*WORK INSTRUCTION*. How do the lines below between the ones holding "Class: Metabolism >" and "Malonyl-CoA => 3,5,7,9,11,13,15,17,19-Nonaoxo-eicosanoyl-[acp].", inclusive, read? Give them again exactly, with no other lines.

*RECORDED DATA*.
Organism: Rattus norvegicus (translated from human by orthology)
Modification: phosphorylation
Evidence: text mining, prediction, high-throughput screens or automatic expansion of pathway diagrams; not curated as such by hand; the effect may be indirect

Proteins and sites reported downstream:
- Mapk1: Thr183 [Reactome]; Tyr185 [Reactome]
- Mapk3: Thr203 [Reactome]; Tyr205 [Reactome]
- Stat3: Tyr705 [REACH; PMID 29047406]

Upstream protein: A6JGP0
Pathway: Biosynthesis of type II polyketide backbone - Actinacidiphila reveromycinica
KEGG pathway arev01056
Organism: Actinacidiphila reveromycinica (Prokaryotes > Bacteria > Actinomycetota > Actinacidiphila)
Class: Metabolism > Metabolism of terpenoids and polyketides

## Reactions
  Malonyl-CoA => 3,5,7,9,11,13,15-Heptaoxo-hexadecanoyl-[acp]. 8 Malonyl-CoA + Acyl-carrier protein <=> 3,5,7,9,11,13,15-Heptaoxo-hexadecanoyl-[acp] + 8 CO2 + 8 CoA (R09258, EC 2.3.1.-). Catalysed by minimal PKS ketosynthase (KS/KS alpha): RVR_1655, RVR_2903, RVR_8894; minimal PKS chain-length factor (CLF/KS beta): RVR_1656, RVR_2904, RVR_8893; minimal PKS acyl carrier protein: RVR_1657, RVR_2905, RVR_8891.
  3,5,7,9,11,13,15-Heptaoxo-hexadecanoyl-[acp] <=> 7,9,12-Octaketide intermediate 1 (R09259). Catalysed by minimal PKS ketosynthase (KS/KS alpha): RVR_1655, RVR_2903, RVR_8894; minimal PKS chain-length factor (CLF/KS beta): RVR_1656, RVR_2904, RVR_8893; minimal PKS acyl carrier protein: RVR_1657, RVR_2905, RVR_8891.
  7,9,12-Octaketide intermediate 1 => 7,9,12-Octaketide intermediate 2. 7,9,12-Octaketide intermediate 1 + NADPH + H+ <=> 7,9,12-Octaketide intermediate 2 + NADP+ (R09262, EC 1.1.1.-). Catalysed by ketoreductase: RVR_1658, RVR_2907, RVR_8889.
  Malonamoyl-[acyl-carrier protein] + Malonyl-CoA => 18-Carbamoyl-3,5,7,9,11,13,15,17-octaoxooctadecanoyl-[acp]. Malonamoyl-[acyl-carrier protein] + 8 Malonyl-CoA <=> 18-Carbamoyl-3,5,7,9,11,13,15,17-octaoxooctadecanoyl-[acp] + 8 CO2 + 8 CoA (R11516, EC 2.3.1.260). Catalysed by minimal PKS ketosynthase (KS/KS alpha): RVR_1655, RVR_2903, RVR_8894; minimal PKS chain-length factor (CLF/KS beta): RVR_1656, RVR_2904, RVR_8893; minimal PKS acyl carrier protein: RVR_1657, RVR_2905, RVR_8891.
  18-Carbamoyl-3,5,7,9,11,13,15,17-octaoxooctadecanoyl-[acp] => C-9 Reduced nonaketamide. 18-Carbamoyl-3,5,7,9,11,13,15,17-octaoxooctadecanoyl-[acp] + NADPH + H+ <=> C-9 Reduced nonaketamide + NADP+ (R06642, EC 1.1.1.-). Catalysed by ketoreductase: RVR_1658, RVR_2907, RVR_8889.
  Malonyl-CoA => 3,5,7,9,11,13,15,17,19-Nonaoxo-eicosanoyl-[acp]. 10 Malonyl-CoA + Acyl-carrier protein <=> 3,5,7,9,11,13,15,17,19-Nonaoxo-eicosanoyl-[acp] + 10 CO2 + 10 CoA (R06643, EC 2.3.1.235, 2.3.1.-). Catalysed by minimal PKS ketosynthase (KS/KS alpha): RVR_1655, RVR_2903, RVR_8894; minimal PKS chain-length factor (CLF/KS beta): RVR_1656, RVR_2904, RVR_8893; minimal PKS acyl carrier protein: RVR_1657, RVR_2905, RVR_8891.
  7,9,12-Decaketide intermediate 1 => 7,9,12-Decaketide intermediate 2. 7,9,12-Decaketide intermediate 1 + NADPH + H+ <=> 7,9,12-Decaketide intermediate 2 + NADP+ (R09263, EC 1.1.1.-). Catalysed by ketoreductase: RVR_1658, RVR_2907, RVR_8889.
  3,5,7,9,11,13,15,17,19-Nonaoxo-eicosanoyl-[acp] => 7,12-Decaketide intermediate 1. 3,5,7,9,11,13,15,17,19-Nonaoxo-eicosanoyl-[acp] <=> 7,12-Decaketide intermediate 1 + H2O (R09268, EC 4.2.1.-). Catalysed by C7-C12 aromatase (ARO/CYC): RVR_1659, RVR_2908, RVR_8887.
  Acetyl-CoA + Malonyl-CoA => 3,5,7,9,11,13,15-Heptaoxo-hexadecanoyl-[acp]. Acetyl-CoA + 7 Malonyl-CoA + Acyl-carrier protein <=> 3,5,7,9,11,13,15-Heptaoxo-hexadecanoyl-[acp] + 7 CO2 + 7 CoA (R06635, EC 2.3.1.-). Catalysed by minimal PKS ketosynthase (KS/KS alpha): RVR_1655, RVR_2903, RVR_8894; minimal PKS chain-length factor (CLF/KS beta): RVR_1656, RVR_2904, RVR_8893; minimal PKS acyl carrier protein: RVR_1657, RVR_2905, RVR_8891.
  Butanoyl-CoA + Malonyl-CoA => 3,5,7,9,11,13,15-Heptaoxo-octadecanoyl-[acp]. Butanoyl-CoA + 7 Malonyl-CoA + Acyl-carrier protein <=> 3,5,7,9,11,13,15-Heptaoxo-octadecanoyl-[acp] + 7 CO2 + 7 CoA (R06637, EC 2.3.1.-). Catalysed by minimal PKS ketosynthase (KS/KS alpha): RVR_1655, RVR_2903, RVR_8894; minimal PKS chain-length factor (CLF/KS beta): RVR_1656, RVR_2904, RVR_8893; minimal PKS acyl carrier protein: RVR_1657, RVR_2905, RVR_8891.
  Malonyl-CoA + Propanoyl-CoA => 3,5,7,9,11,13,15,17,19-Nonaoxo-henicosanoyl-[acp]. Propanoyl-CoA + 9 Malonyl-CoA + Acyl-carrier protein <=> 3,5,7,9,11,13,15,17,19-Nonaoxo-henicosanoyl-[acp] + 9 CO2 + 9 CoA (R06644, EC 2.3.1.-). Catalysed by minimal PKS ketosynthase (KS/KS alpha): RVR_1655, RVR_2903, RVR_8894; minimal PKS chain-length factor (CLF/KS beta): RVR_1656, RVR_2904, RVR_8893; minimal PKS acyl carrier protein: RVR_1657, RVR_2905, RVR_8891.
  Links 7,9,12-Decaketide intermediate 4 and 7,9,12-Decaketide intermediate 5. 7,9,12-Decaketide intermediate 4 + NADPH + H+ <=> 7,9,12-Decaketide intermediate 5 + NADP+ (R09264, EC 1.1.1.-). Catalysed by ketoreductase: RVR_1658, RVR_2907, RVR_8889.
  Butanoyl-CoA + Malonyl-CoA => 3,5,7,9,11,13,15,17,19-Nonaoxo-docosanoyl-[acp]. Butanoyl-CoA + 9 Malonyl-CoA + Acyl-carrier protein <=> 3,5,7,9,11,13,15,17,19-Nonaoxo-docosanoyl-[acp] + 9 CO2 + 9 CoA (R06645, EC 2.3.1.-). Catalysed by minimal PKS ketosynthase (KS/KS alpha): RVR_1655, RVR_2903, RVR_8894; minimal PKS chain-length factor (CLF/KS beta): RVR_1656, RVR_2904, RVR_8893; minimal PKS acyl carrier protein: RVR_1657, RVR_2905, RVR_8891.

## Compounds on the map
Acetyl-CoA; Malonyl-CoA; Propanoyl-CoA; Butanoyl-CoA; 3,5,7,9,11,13,15-Heptaoxo-hexadecanoyl-[acp]; 3,5,7,9,11,13,15-Heptaoxo-octadecanoyl-[acp]; 3,5,7,9,11,13,15,17,19-Nonaoxo-eicosanoyl-[acp]; 3,5,7,9,11,13,15,17,19-Nonaoxo-henicosanoyl-[acp]; 3,5,7,9,11,13,15,17,19-Nonaoxo-docosanoyl-[acp]; 18-Carbamoyl-3,5,7,9,11,13,15,17-octaoxooctadecanoyl-[acp]; C-9 Reduced nonaketamide; Nonaketamide monocyclic intermediate; 7,9,12-Octaketide intermediate 1; 7,9,12-Octaketide intermediate 2; 7,9,12-Octaketide intermediate 3; 7,9,12-Decaketide intermediate 1; 7,9,12-Decaketide intermediate 2; 7,9,12-Decaketide intermediate 3; 7,9,12-Decaketide intermediate 4; 7,9,12-Decaketide intermediate 5; 7,9,12-Decaketide intermediate 6; 7,12-Decaketide intermediate 1; 9,14-Decaketide intermediate 1; Malonamoyl-[acyl-carrier protein]

## Related pathways
  Tetracycline biosynthesis; Valine, leucine and isoleucine degradation; Pyruvate metabolism; Butanoate metabolism; Biosynthesis of type II polyketide products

*RESULT FOR THIS TASK*.
Class: Metabolism > Metabolism of terpenoids and polyketides

## Reactions
  Malonyl-CoA => 3,5,7,9,11,13,15-Heptaoxo-hexadecanoyl-[acp]. 8 Malonyl-CoA + Acyl-carrier protein <=> 3,5,7,9,11,13,15-Heptaoxo-hexadecanoyl-[acp] + 8 CO2 + 8 CoA (R09258, EC 2.3.1.-). Catalysed by minimal PKS ketosynthase (KS/KS alpha): RVR_1655, RVR_2903, RVR_8894; minimal PKS chain-length factor (CLF/KS beta): RVR_1656, RVR_2904, RVR_8893; minimal PKS acyl carrier protein: RVR_1657, RVR_2905, RVR_8891.
  3,5,7,9,11,13,15-Heptaoxo-hexadecanoyl-[acp] <=> 7,9,12-Octaketide intermediate 1 (R09259). Catalysed by minimal PKS ketosynthase (KS/KS alpha): RVR_1655, RVR_2903, RVR_8894; minimal PKS chain-length factor (CLF/KS beta): RVR_1656, RVR_2904, RVR_8893; minimal PKS acyl carrier protein: RVR_1657, RVR_2905, RVR_8891.
  7,9,12-Octaketide intermediate 1 => 7,9,12-Octaketide intermediate 2. 7,9,12-Octaketide intermediate 1 + NADPH + H+ <=> 7,9,12-Octaketide intermediate 2 + NADP+ (R09262, EC 1.1.1.-). Catalysed by ketoreductase: RVR_1658, RVR_2907, RVR_8889.
  Malonamoyl-[acyl-carrier protein] + Malonyl-CoA => 18-Carbamoyl-3,5,7,9,11,13,15,17-octaoxooctadecanoyl-[acp]. Malonamoyl-[acyl-carrier protein] + 8 Malonyl-CoA <=> 18-Carbamoyl-3,5,7,9,11,13,15,17-octaoxooctadecanoyl-[acp] + 8 CO2 + 8 CoA (R11516, EC 2.3.1.260). Catalysed by minimal PKS ketosynthase (KS/KS alpha): RVR_1655, RVR_2903, RVR_8894; minimal PKS chain-length factor (CLF/KS beta): RVR_1656, RVR_2904, RVR_8893; minimal PKS acyl carrier protein: RVR_1657, RVR_2905, RVR_8891.
  18-Carbamoyl-3,5,7,9,11,13,15,17-octaoxooctadecanoyl-[acp] => C-9 Reduced nonaketamide. 18-Carbamoyl-3,5,7,9,11,13,15,17-octaoxooctadecanoyl-[acp] + NADPH + H+ <=> C-9 Reduced nonaketamide + NADP+ (R06642, EC 1.1.1.-). Catalysed by ketoreductase: RVR_1658, RVR_2907, RVR_8889.
  Malonyl-CoA => 3,5,7,9,11,13,15,17,19-Nonaoxo-eicosanoyl-[acp]. 10 Malonyl-CoA + Acyl-carrier protein <=> 3,5,7,9,11,13,15,17,19-Nonaoxo-eicosanoyl-[acp] + 10 CO2 + 10 CoA (R06643, EC 2.3.1.235, 2.3.1.-). Catalysed by minimal PKS ketosynthase (KS/KS alpha): RVR_1655, RVR_2903, RVR_8894; minimal PKS chain-length factor (CLF/KS beta): RVR_1656, RVR_2904, RVR_8893; minimal PKS acyl carrier protein: RVR_1657, RVR_2905, RVR_8891.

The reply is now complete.